What you will do
Print nothing except the lines of the listing below from the line with "Pathway figure: Genetic" to the line with "Automatic matches of", each exactly as written, both ends included.

Stored data
● ● ● ● ● ● ●

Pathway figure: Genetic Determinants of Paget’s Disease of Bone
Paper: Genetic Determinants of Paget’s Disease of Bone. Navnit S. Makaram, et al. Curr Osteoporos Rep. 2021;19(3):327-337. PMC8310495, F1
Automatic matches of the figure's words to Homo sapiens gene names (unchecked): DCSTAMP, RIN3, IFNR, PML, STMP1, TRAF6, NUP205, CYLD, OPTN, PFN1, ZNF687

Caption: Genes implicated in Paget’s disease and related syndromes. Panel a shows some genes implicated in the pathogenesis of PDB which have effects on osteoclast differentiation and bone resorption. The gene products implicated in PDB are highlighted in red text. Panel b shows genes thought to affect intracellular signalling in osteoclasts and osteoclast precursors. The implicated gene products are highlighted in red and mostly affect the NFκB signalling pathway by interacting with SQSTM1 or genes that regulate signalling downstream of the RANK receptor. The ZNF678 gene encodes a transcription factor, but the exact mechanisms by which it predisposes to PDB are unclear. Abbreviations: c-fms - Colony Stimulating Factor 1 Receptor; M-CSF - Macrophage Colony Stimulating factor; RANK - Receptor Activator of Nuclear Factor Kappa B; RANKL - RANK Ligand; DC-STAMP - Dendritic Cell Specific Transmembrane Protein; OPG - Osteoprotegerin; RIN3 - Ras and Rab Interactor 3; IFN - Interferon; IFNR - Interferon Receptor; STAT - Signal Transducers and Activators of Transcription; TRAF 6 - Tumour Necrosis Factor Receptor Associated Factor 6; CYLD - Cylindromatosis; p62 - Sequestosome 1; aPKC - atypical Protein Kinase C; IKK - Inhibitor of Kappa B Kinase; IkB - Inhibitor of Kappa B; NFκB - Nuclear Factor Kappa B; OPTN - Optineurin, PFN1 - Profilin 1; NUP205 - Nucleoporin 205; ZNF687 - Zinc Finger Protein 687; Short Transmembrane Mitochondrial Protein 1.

● ● ● ● ● ● ●

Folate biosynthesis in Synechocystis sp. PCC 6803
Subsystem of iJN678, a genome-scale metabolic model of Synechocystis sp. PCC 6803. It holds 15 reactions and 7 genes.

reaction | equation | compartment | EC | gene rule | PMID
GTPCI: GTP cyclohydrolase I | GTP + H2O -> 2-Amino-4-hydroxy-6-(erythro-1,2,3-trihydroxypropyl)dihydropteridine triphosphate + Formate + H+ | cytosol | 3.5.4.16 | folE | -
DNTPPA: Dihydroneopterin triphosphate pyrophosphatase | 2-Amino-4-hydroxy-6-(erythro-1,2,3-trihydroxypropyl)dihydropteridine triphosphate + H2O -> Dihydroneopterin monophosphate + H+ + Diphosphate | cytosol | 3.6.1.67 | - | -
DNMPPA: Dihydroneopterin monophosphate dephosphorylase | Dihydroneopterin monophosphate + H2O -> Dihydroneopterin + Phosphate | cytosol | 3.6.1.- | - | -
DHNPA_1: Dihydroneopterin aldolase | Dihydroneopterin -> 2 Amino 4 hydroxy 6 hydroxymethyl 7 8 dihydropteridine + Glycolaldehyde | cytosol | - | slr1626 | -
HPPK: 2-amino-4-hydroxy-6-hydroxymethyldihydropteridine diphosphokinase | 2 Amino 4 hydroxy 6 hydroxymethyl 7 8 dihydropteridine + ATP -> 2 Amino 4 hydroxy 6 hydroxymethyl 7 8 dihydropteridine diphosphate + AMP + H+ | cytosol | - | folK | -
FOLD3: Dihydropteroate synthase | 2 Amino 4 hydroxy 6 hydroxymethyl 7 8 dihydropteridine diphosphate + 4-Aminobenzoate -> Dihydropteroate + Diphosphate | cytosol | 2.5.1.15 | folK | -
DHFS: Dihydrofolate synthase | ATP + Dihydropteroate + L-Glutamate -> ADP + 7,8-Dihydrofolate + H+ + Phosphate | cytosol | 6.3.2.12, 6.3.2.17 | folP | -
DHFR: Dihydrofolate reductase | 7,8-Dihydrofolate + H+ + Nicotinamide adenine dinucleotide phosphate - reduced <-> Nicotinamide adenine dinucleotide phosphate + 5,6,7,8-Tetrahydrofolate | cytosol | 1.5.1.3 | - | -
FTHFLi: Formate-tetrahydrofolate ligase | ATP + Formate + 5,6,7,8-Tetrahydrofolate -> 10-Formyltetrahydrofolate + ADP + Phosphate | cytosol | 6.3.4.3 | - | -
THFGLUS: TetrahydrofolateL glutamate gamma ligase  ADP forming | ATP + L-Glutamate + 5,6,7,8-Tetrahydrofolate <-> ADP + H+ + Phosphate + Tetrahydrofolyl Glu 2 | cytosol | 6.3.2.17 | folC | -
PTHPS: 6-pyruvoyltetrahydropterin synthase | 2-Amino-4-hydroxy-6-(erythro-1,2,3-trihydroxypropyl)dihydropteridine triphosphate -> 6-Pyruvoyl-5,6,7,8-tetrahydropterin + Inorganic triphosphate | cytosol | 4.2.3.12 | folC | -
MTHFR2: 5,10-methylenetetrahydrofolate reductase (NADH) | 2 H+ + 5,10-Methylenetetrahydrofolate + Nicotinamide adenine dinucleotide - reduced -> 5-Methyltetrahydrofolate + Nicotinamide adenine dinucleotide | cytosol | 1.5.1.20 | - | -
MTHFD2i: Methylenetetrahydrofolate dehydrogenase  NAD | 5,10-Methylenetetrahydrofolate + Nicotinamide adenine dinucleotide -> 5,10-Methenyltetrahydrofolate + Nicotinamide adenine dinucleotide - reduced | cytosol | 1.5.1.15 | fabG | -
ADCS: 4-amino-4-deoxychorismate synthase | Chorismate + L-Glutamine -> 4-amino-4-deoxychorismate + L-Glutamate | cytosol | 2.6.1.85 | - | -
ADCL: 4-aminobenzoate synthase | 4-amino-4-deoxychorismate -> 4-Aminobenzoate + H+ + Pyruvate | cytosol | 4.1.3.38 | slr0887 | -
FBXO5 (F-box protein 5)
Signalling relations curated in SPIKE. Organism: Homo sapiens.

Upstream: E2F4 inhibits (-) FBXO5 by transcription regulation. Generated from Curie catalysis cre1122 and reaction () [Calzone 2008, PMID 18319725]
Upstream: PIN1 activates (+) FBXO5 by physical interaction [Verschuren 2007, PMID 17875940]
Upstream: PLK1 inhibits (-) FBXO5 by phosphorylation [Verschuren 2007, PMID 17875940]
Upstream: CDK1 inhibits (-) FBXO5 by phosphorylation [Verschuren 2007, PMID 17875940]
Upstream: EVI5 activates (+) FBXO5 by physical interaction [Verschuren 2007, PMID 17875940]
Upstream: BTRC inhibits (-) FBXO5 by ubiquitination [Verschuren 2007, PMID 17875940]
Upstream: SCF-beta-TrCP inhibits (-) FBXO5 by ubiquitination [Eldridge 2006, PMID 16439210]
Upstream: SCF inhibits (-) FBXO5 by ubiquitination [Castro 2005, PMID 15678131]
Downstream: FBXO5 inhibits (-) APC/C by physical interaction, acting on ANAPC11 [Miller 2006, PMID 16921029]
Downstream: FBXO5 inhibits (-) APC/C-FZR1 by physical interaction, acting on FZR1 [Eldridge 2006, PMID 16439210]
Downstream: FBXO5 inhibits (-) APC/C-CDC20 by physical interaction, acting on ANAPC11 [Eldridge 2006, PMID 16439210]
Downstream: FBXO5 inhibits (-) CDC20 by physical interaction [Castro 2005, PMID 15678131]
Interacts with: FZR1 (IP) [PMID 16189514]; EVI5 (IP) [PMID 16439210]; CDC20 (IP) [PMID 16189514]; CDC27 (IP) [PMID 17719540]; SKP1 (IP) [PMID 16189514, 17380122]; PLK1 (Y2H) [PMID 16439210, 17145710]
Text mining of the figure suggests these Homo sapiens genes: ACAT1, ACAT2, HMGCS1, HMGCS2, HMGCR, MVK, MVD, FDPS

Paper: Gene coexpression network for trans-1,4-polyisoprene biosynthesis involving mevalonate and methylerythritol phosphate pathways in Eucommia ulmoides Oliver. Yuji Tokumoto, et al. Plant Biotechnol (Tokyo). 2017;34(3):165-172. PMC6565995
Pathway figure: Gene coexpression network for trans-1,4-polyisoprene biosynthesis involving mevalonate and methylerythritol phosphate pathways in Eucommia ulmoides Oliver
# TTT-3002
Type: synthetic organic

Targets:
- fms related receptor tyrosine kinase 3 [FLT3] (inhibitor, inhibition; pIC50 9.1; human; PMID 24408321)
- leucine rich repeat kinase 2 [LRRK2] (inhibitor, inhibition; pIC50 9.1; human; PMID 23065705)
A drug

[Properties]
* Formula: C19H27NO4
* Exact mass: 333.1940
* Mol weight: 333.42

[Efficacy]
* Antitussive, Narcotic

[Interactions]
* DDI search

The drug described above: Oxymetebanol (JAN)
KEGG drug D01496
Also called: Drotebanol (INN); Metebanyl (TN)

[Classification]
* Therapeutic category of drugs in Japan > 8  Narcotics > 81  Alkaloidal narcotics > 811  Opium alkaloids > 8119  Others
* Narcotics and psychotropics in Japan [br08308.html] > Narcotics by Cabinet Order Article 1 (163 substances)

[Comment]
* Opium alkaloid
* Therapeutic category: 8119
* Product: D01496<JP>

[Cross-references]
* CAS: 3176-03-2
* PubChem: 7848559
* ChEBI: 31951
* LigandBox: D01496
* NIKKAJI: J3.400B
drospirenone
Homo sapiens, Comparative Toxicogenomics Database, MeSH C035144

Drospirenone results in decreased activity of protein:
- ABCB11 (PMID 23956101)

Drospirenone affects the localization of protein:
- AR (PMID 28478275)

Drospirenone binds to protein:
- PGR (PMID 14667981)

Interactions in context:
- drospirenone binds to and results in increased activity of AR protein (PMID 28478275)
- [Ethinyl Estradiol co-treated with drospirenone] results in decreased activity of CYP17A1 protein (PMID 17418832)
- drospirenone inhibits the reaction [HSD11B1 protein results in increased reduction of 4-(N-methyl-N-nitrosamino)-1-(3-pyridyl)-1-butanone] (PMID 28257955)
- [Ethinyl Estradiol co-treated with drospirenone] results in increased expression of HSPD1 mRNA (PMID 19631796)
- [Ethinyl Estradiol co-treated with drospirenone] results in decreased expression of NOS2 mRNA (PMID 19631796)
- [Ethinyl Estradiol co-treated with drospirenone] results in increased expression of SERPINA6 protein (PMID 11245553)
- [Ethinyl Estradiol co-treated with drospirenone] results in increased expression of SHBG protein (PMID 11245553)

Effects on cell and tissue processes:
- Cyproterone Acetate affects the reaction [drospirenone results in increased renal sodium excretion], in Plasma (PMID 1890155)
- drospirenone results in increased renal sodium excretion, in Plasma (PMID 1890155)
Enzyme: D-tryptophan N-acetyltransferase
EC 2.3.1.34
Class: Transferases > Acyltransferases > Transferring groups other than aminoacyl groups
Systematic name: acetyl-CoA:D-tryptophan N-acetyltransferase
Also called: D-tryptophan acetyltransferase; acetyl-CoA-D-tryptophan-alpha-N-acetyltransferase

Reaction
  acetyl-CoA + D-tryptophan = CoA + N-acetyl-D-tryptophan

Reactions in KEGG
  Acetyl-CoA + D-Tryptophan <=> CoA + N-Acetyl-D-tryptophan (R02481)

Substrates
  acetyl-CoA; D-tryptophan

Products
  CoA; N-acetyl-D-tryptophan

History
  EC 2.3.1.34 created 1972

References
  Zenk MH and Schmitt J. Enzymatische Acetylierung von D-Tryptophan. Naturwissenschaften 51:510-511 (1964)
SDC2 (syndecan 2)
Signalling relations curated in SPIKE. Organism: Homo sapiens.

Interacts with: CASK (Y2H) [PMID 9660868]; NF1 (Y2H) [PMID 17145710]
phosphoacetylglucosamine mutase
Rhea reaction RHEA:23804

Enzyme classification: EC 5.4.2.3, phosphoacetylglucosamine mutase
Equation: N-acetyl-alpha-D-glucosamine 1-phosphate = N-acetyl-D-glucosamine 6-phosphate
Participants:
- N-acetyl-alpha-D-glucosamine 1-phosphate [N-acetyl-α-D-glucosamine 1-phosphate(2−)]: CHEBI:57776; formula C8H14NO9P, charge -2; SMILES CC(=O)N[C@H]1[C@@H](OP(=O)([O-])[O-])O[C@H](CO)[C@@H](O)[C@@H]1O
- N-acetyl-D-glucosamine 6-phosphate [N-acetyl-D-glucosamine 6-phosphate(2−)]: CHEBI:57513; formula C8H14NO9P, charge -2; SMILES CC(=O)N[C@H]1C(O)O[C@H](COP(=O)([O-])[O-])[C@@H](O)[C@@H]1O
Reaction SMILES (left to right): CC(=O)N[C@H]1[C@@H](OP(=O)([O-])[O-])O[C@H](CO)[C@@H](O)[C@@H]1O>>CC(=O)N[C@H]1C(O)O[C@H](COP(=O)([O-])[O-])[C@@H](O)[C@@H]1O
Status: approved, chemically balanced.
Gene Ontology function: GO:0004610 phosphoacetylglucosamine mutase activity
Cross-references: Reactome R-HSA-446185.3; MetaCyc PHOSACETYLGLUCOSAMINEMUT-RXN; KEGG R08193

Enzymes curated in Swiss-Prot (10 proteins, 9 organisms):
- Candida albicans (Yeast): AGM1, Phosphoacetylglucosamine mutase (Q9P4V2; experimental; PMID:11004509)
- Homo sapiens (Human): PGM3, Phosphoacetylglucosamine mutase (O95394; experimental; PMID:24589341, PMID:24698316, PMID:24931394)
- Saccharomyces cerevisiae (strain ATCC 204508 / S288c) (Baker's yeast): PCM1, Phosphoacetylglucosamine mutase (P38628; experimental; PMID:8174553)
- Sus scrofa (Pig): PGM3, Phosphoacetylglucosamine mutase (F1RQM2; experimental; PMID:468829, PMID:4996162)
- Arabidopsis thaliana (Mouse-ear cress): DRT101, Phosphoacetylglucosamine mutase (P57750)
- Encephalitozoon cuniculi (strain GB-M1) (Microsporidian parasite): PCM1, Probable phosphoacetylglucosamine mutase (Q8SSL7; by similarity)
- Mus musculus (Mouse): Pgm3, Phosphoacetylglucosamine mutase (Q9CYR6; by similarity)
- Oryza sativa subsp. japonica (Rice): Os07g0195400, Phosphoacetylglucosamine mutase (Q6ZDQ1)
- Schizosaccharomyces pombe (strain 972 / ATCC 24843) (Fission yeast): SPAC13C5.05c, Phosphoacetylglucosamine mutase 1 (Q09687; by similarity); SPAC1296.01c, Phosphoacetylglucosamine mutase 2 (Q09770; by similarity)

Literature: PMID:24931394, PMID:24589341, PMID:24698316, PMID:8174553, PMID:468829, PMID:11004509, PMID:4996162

● ● ● ● ● ● ●

Expected answer
Pathway figure: Genetic Determinants of Paget’s Disease of Bone
Paper: Genetic Determinants of Paget’s Disease of Bone. Navnit S. Makaram, et al. Curr Osteoporos Rep. 2021;19(3):327-337. PMC8310495, F1
Automatic matches of the figure's words to Homo sapiens gene names (unchecked): DCSTAMP, RIN3, IFNR, PML, STMP1, TRAF6, NUP205, CYLD, OPTN, PFN1, ZNF687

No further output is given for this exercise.